Il 27enne ragazzone di Riddenkerk, giunto alla quinta stagione alla Roma, non ha preso seriamente in considerazione l'opportunità di lasciare Trigoria. Questione, principalmente, di riconoscenza nei confronti di un club che gli è stato profondamente vicino nel momento del bisogno. Strootman ha sposato pienamente il progetto giallorosso, trovando feeling totale anche con Eusebio Di Francesco, tecnico da sempre capace ad esaltare il talento a disposizione.

Ecco, dunque, l'ambizione di provare a vincere qualcosa di importante.

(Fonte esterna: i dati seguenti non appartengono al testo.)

- L-Homoserine <=> O-Phospho-L-homoserine. ATP + L-Homoserine <=> ADP + O-Phospho-L-homoserine (R01771, EC 2.7.1.39). Catalysed by phosphoserine / homoserine phosphotransferase: thrH; homoserine kinase type II: KEM63_00360.
- O-Phospho-L-homoserine <=> L-Threonine. O-Phospho-L-homoserine + H2O <=> L-Threonine + Orthophosphate (R01466, EC 4.2.3.1). Catalysed by threonine synthase: KEM63_13365.
- L-Homoserine <=> L-Aspartate 4-semialdehyde. L-Homoserine + NAD+ <=> L-Aspartate 4-semialdehyde + NADH + H+ (R01773, EC 1.1.1.3). Catalysed by homoserine dehydrogenase: KEM63_13370.
- L-Homoserine <=> L-Aspartate 4-semialdehyde. L-Homoserine + NADP+ <=> L-Aspartate 4-semialdehyde + NADPH + H+ (R01775, EC 1.1.1.3). Catalysed by homoserine dehydrogenase: KEM63_13370.
- L-Homoserine <=> O-Succinyl-L-homoserine. Succinyl-CoA + L-Homoserine <=> CoA + O-Succinyl-L-homoserine (R01777, EC 2.3.1.46). Catalysed by homoserine O-acetyltransferase/O-succinyltransferase: KEM63_14965, KEM63_16030.
- (4R,7R)-4-Isopropenyl-7-methyl-2-oxo-oxepanone <=> (3R)-6-Hydroxy-3-isopropenyl-heptanoate. (4R,7R)-4-Isopropenyl-7-methyl-2-oxo-oxepanone + H2O <=> (3R)-6-Hydroxy-3-isopropenyl-heptanoate (R06390, EC 3.1.1.83). Catalysed by epsilon-lactone hydrolase: KEM63_10495.
- epsilon-Caprolactone <=> 6-Hydroxyhexanoic acid. epsilon-Caprolactone + H2O <=> 6-Hydroxyhexanoic acid (R03751, EC 3.1.1.83). Catalysed by epsilon-lactone hydrolase: KEM63_10495.
- N-Succinyl-LL-2,6-diaminoheptanedioate <=> LL-2,6-Diaminoheptanedioate. N-Succinyl-LL-2,6-diaminoheptanedioate + H2O <=> Succinate + LL-2,6-Diaminoheptanedioate (R02734, EC 3.5.1.18). Catalysed by succinyl-diaminopimelate desuccinylase: dapE (KEM63_12895).
- LL-2,6-Diaminoheptanedioate <=> meso-2,6-Diaminoheptanedioate (R02735, EC 5.1.1.7). Catalysed by diaminopimelate epimerase: dapF (KEM63_00645).
- meso-2,6-Diaminoheptanedioate <=> L-Lysine. meso-2,6-Diaminoheptanedioate <=> L-Lysine + CO2 (R00451, EC 4.1.1.20). Catalysed by diaminopimelate decarboxylase: lysA (KEM63_00650), KEM63_07185.
- 3-Hydroxy-3-(4-methylpent-3-en-1-yl)glutaryl-CoA <=> 7-Methyl-3-oxo-6-octenoyl-CoA. 3-Hydroxy-3-(4-methylpent-3-en-1-yl)glutaryl-CoA <=> 7-Methyl-3-oxo-6-octenoyl-CoA + Acetate (R08090, EC 4.1.3.4). Catalysed by hydroxymethylglutaryl-CoA lyase: KEM63_00145.
- 7-Methyl-3-oxo-6-octenoyl-CoA <=> 5-Methylhex-4-enoyl-CoA + Acetyl-CoA. 7-Methyl-3-oxo-6-octenoyl-CoA + CoA <=> 5-Methylhex-4-enoyl-CoA + Acetyl-CoA (R08091, EC 2.3.1.16). Catalysed by acetyl-CoA acyltransferase: fadA.
- (2E)-5-Methylhexa-2,4-dienoyl-CoA <=> 3-Hydroxy-5-methylhex-4-enoyl-CoA. (2E)-5-Methylhexa-2,4-dienoyl-CoA + H2O <=> 3-Hydroxy-5-methylhex-4-enoyl-CoA (R08093, EC 4.2.1.17). Catalysed by 3-hydroxyacyl-CoA dehydrogenase / enoyl-CoA hydratase / 3-hydroxybutyryl-CoA epimerase / enoyl-CoA isomerase: fadB.
- 3-Hydroxy-5-methylhex-4-enoyl-CoA <=> 5-Methyl-3-oxo-4-hexenoyl-CoA. 3-Hydroxy-5-methylhex-4-enoyl-CoA + NAD+ <=> 5-Methyl-3-oxo-4-hexenoyl-CoA + NADH + H+ (R08094, EC 1.1.1.35). Catalysed by 3-hydroxyacyl-CoA dehydrogenase / enoyl-CoA hydratase / 3-hydroxybutyryl-CoA epimerase / enoyl-CoA isomerase: fadB.
- 5-Methyl-3-oxo-4-hexenoyl-CoA <=> 3-Methylcrotonyl-CoA. 5-Methyl-3-oxo-4-hexenoyl-CoA + CoA <=> 3-Methylcrotonyl-CoA + Acetyl-CoA (R08095, EC 2.3.1.16). Catalysed by acetyl-CoA acyltransferase: fadA.
- O-Phospho-L-serine <=> 3-Phosphonooxypyruvate. O-Phospho-L-serine + 2-Oxoglutarate <=> 3-Phosphonooxypyruvate + L-Glutamate (R04173, EC 2.6.1.52). Catalysed by phosphoserine aminotransferase: serC (KEM63_10950).
- 2,3,4,5-Tetrahydrodipicolinate <=> (2S,4S)-4-Hydroxy-2,3,4,5-tetrahydrodipicolinate. 2,3,4,5-Tetrahydrodipicolinate + NAD+ + H2O <=> (2S,4S)-4-Hydroxy-2,3,4,5-tetrahydrodipicolinate + NADH + H+ (R04198, EC 1.17.1.8). Catalysed by 4-hydroxy-tetrahydrodipicolinate reductase: dapB (KEM63_14560).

E, al netto della fresca eliminazione in Coppa Italia, i giallorossi hanno conseguito una brillantissima prima parte di stagione tra campionato e Champions League. Non a caso, espondendosi nella conferenza stampa della vigilia, Max Allegri ha elogiato il cammino dell'imminente avversario. Parole che di circostanza, osservando la classifica, hanno ben poco.

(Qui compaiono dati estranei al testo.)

[Cobalamin biosynthesis, aerobic, uroporphyrinogen III => precorrin 2 => cobyrinate a,c-diamide (module M00925, partly present)]
1) Uroporphyrinogen III <=> Precorrin 2. Reaction R03194 (cobA), as in step 1 of module M00924.
2) Precorrin 2 <=> Precorrin 3A. S-Adenosyl-L-methionine + Precorrin 2 <=> S-Adenosyl-L-homocysteine + Precorrin 3A + H+ (R03948, EC 2.1.1.130). Catalysed by precorrin-2/cobalt-factor-2 C20-methyltransferase: cobI.
3) Precorrin 3A <=> Precorrin 3B. Reaction R05217. No gene of this genome is placed on this step.
4) Precorrin 3B <=> Precorrin 4. S-Adenosyl-L-methionine + Precorrin 3B <=> S-Adenosyl-L-homocysteine + Precorrin 4 (R05180, EC 2.1.1.131). Catalysed by precorrin-3B C17-methyltransferase / cobalt-factor III methyltransferase: cobJ.
5) Precorrin 4 <=> Precorrin 5. S-Adenosyl-L-methionine + Precorrin 4 <=> S-Adenosyl-L-homocysteine + Precorrin 5 (R05181, EC 2.1.1.133). Catalysed by precorrin-4/cobalt-precorrin-4 C11-methyltransferase: cobM.
6) Precorrin 5 <=> Precorrin 6X. Reaction R05219. No gene of this genome is placed on this step.
7) Precorrin 6X <=> Precorrin 6Y. Precorrin 6Y + NADP+ <=> Precorrin 6X + NADPH + H+ (R05150, EC 1.3.1.54). Catalysed by precorrin-6A/cobalt-precorrin-6A reductase: cobK.
8) Precorrin 6Y <=> Precorrin 8X. 2 S-Adenosyl-L-methionine + Precorrin 6Y <=> 2 S-Adenosyl-L-homocysteine + Precorrin 8X + CO2 (R05149, EC 2.1.1.132). Catalysed by precorrin-6B C5,15-methyltransferase / cobalt-precorrin-6B C5,C15-methyltransferase: cbiT.
9) Precorrin 8X <=> Hydrogenobyrinate (R05177, EC 5.4.99.61). Catalysed by precorrin-8X/cobalt-precorrin-8 methylmutase: cbiC.
10) Hydrogenobyrinate <=> Hydrogenobyrinate a,c diamide. Hydrogenobyrinate + 2 L-Glutamine + 2 ATP + 2 H2O <=> Hydrogenobyrinate a,c diamide + 2 Orthophosphate + 2 L-Glutamate + 2 ADP (R05224, EC 6.3.5.9). Catalysed by cobyrinic acid a,c-diamide synthase: RGna_05570.
11) Hydrogenobyrinate a,c diamide <=> Cob(II)yrinate a,c diamide. Reaction R05227. No gene of this genome is placed on this step.

[Methionine biosynthesis, aspartate => homoserine => methionine (module M00017, partly present)]
1) L-Aspartate <=> 4-Phospho-L-aspartate. Reaction R00480 (RGna_03180, RGna_17340), as in step 1 of module M00527.
2) 4-Phospho-L-aspartate <=> L-Aspartate 4-semialdehyde. Reaction R02291 (asd), as in step 2 of module M00527.
3) L-Aspartate 4-semialdehyde <=> L-Homoserine. L-Homoserine + NAD+ <=> L-Aspartate 4-semialdehyde + NADH + H+ (R01773, EC 1.1.1.3). Catalysed by homoserine dehydrogenase: RGna_05865, RGna_17330. Alternatively: L-Homoserine + NADP+ <=> L-Aspartate 4-semialdehyde + NADPH + H+ (R01775, EC 1.1.1.3). Catalysed by homoserine dehydrogenase: RGna_05865, RGna_17330.
4) L-Homoserine <=> O-Succinyl-L-homoserine. Succinyl-CoA + L-Homoserine <=> CoA + O-Succinyl-L-homoserine (R01777, EC 2.3.1.46). Catalysed by homoserine O-succinyltransferase/O-acetyltransferase: RGna_01245.
5) O-Succinyl-L-homoserine <=> L-Cystathionine. Reaction R03260. No gene of this genome is placed on this step.
6) From the product of step 3: L-Homoserine <=> O-Phospho-L-homoserine. Reaction R01771. No gene of this genome is placed on this step.
7) O-Phospho-L-homoserine <=> L-Cystathionine. Reaction R13363. No gene of this genome is placed on this step.
8) L-Cystathionine <=> L-Homocysteine. L-Cystathionine + H2O <=> L-Homocysteine + Ammonia + Pyruvate (R01286, EC 4.4.1.13). Catalysed by cysteine-S-conjugate beta-lyase: RGna_03875.
9) L-Homocysteine <=> L-Methionine. 5-Methyltetrahydrofolate + L-Homocysteine <=> Tetrahydrofolate + L-Methionine (R00946, EC 2.1.1.13). Catalysed by 5-methyltetrahydrofolate--homocysteine methyltransferase: RGna_04075.

[Shikimate pathway, phosphoenolpyruvate + erythrose-4P => chorismate (module M00022, partly present)]
1) Phosphoenolpyruvate + D-Erythrose 4-phosphate <=> 2-Dehydro-3-deoxy-D-arabino-heptonate 7-phosphate. Phosphoenolpyruvate + D-Erythrose 4-phosphate + H2O <=> 2-Dehydro-3-deoxy-D-arabino-heptonate 7-phosphate + Orthophosphate (R01826, EC 2.5.1.54). Catalysed by 3-deoxy-7-phosphoheptulonate synthase: RGna_02135; 3-deoxy-7-phosphoheptulonate synthase: aroF (RGna_17095).
2) 2-Dehydro-3-deoxy-D-arabino-heptonate 7-phosphate <=> 3-Dehydroquinate. 2-Dehydro-3-deoxy-D-arabino-heptonate 7-phosphate <=> 3-Dehydroquinate + Orthophosphate (R03083, EC 4.2.3.4). Catalysed by 3-dehydroquinate synthase: aroB (RGna_17090).
3) 3-Dehydroquinate <=> 3-Dehydroshikimate. 3-Dehydroquinate <=> 3-Dehydroshikimate + H2O (R03084, EC 4.2.1.10). Catalysed by 3-dehydroquinate dehydratase I: RGna_08485.
4) 3-Dehydroshikimate <=> Shikimate. Reaction R02413. No gene of this genome is placed on this step.
5) Shikimate <=> Shikimate 3-phosphate. ATP + Shikimate <=> ADP + Shikimate 3-phosphate (R02412, EC 2.7.1.71). Catalysed by shikimate kinase: RGna_12810, RGna_15955.
6) Shikimate 3-phosphate <=> 5-O-(1-Carboxyvinyl)-3-phosphoshikimate. Phosphoenolpyruvate + Shikimate 3-phosphate <=> Orthophosphate + 5-O-(1-Carboxyvinyl)-3-phosphoshikimate (R03460, EC 2.5.1.19). Catalysed by 3-phosphoshikimate 1-carboxyvinyltransferase: aroA (RGna_05425).
7) 5-O-(1-Carboxyvinyl)-3-phosphoshikimate <=> Chorismate. 5-O-(1-Carboxyvinyl)-3-phosphoshikimate <=> Chorismate + Orthophosphate (R01714, EC 4.2.3.5). Catalysed by chorismate synthase: RGna_01390.

[Citrate cycle (TCA cycle, Krebs cycle) (module M00009, partly present)]
1) Acetyl-CoA + Oxaloacetate <=> Citrate. Citrate + CoA <=> Acetyl-CoA + H2O + Oxaloacetate (R00351, EC 2.3.3.3, 2.3.3.5). Catalysed by 2-methylcitrate synthase: RGna_11015; citrate (Re)-synthase: RGna_01435.
2) Citrate <=> Isocitrate. Reaction R01325 then R01900 or R01324. No gene of this genome is placed on this step.
3) Isocitrate <=> 2-Oxoglutarate. Isocitrate + NADP+ <=> Oxalosuccinate + NADPH + H+ (R01899, EC 1.1.1.42). Catalysed by isocitrate dehydrogenase: RGna_01445. Then: Oxalosuccinate <=> 2-Oxoglutarate + CO2 (R00268, EC 1.1.1.42). Catalysed by isocitrate dehydrogenase: RGna_01445. Alternatively: Isocitrate + NADP+ <=> 2-Oxoglutarate + CO2 + NADPH + H+ (R00267, EC 1.1.1.42). Catalysed by isocitrate dehydrogenase: RGna_01445.
4) 2-Oxoglutarate + Enzyme N6-(lipoyl)lysine => [Dihydrolipoyllysine-residue succinyltransferase] S-succinyldihydrolipoyllysine. Reaction R00621 then R03316 or R01700. No gene of this genome is placed on this step.
5) [Dihydrolipoyllysine-residue succinyltransferase] S-succinyldihydrolipoyllysine => Succinyl-CoA + Enzyme N6-(dihydrolipoyl)lysine. Reaction R02570. No gene of this genome is placed on this step.
6) Enzyme N6-(dihydrolipoyl)lysine <=> Enzyme N6-(lipoyl)lysine. Reaction R07618. No gene of this genome is placed on this step.
7) Succinyl-CoA <=> Succinate. Reaction R00405 or R00432 or R00727 or R10343. No gene of this genome is placed on this step.
8) Succinate <=> Fumarate. Quinone + Succinate <=> Hydroquinone + Fumarate (R02164, EC 1.3.5.1). Catalysed by succinate dehydrogenase flavoprotein subunit: RGna_11360; succinate dehydrogenase iron-sulfur subunit: RGna_11355; succinate dehydrogenase cytochrome b subunit: RGna_11405.
9) Fumarate <=> (S)-Malate. (S)-Malate <=> Fumarate + H2O (R01082, EC 4.2.1.2). Catalysed by fumarate hydratase subunit alpha: RGna_11590; fumarate hydratase subunit beta: RGna_11595.
10) (S)-Malate <=> Oxaloacetate. Reaction R00342 or R00361. No gene of this genome is placed on this step.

Strootman, mediano moderno di livello assoluto, stuzzica le fantasie di molti club europei. Tante estimatrici, soprattutto, in Premier League. Ma, come dicevamo, a fare rumore sono stati i movimenti nostrani. La Juventus, secondo quanto vociferato da radiomercato, sarebbe arrivata a mettere sul piatto 35 milioni più bonus. Proposta che la Roma non ha neanche voluto valutare, dando solidità ad un progetto fresco ma che richiede annualmente almeno una cessione di lusso per rispettare i paletti finanziari. E, avendo venduto nelle puntate precedenti Salah, Rudiger e Paredes, il ds Monchi ha avuto la forza necessaria per respingere l'assalto bianconero.

Difficile, in chiave giugno, pronosticare un nuovo tentativo della Juventus. Anche perché, in questo momento, sotto la Mole il nome del momento è uno solo: Emre Can, in scadenza di contratto con il Liverpool, possibile colpaccio a parametro zero. Senza sottovalutare la bontà interna raffigurata dagli innesti azzeccati di Blaise Matuidi e Rodrigo Bentancur, giocatori che anche nella prossima annata saranno parte integrante del progetto. Insomma, le sessioni sono volubili. E cambiano, eccome, i gusti in termini di obiettivi.

In vista della sfida all'Allianz Stadium, Di Francesco potrebbe puntare sul consueto 4-3-3 nel quale Strootman dovrebbe tornare a trovare spazio dall'inizio. Una prova convincente per provare a fare risultato in uno dei campi più difficili d'Europa. Magari, nuovamente, sotto la lente d'ingrandimento.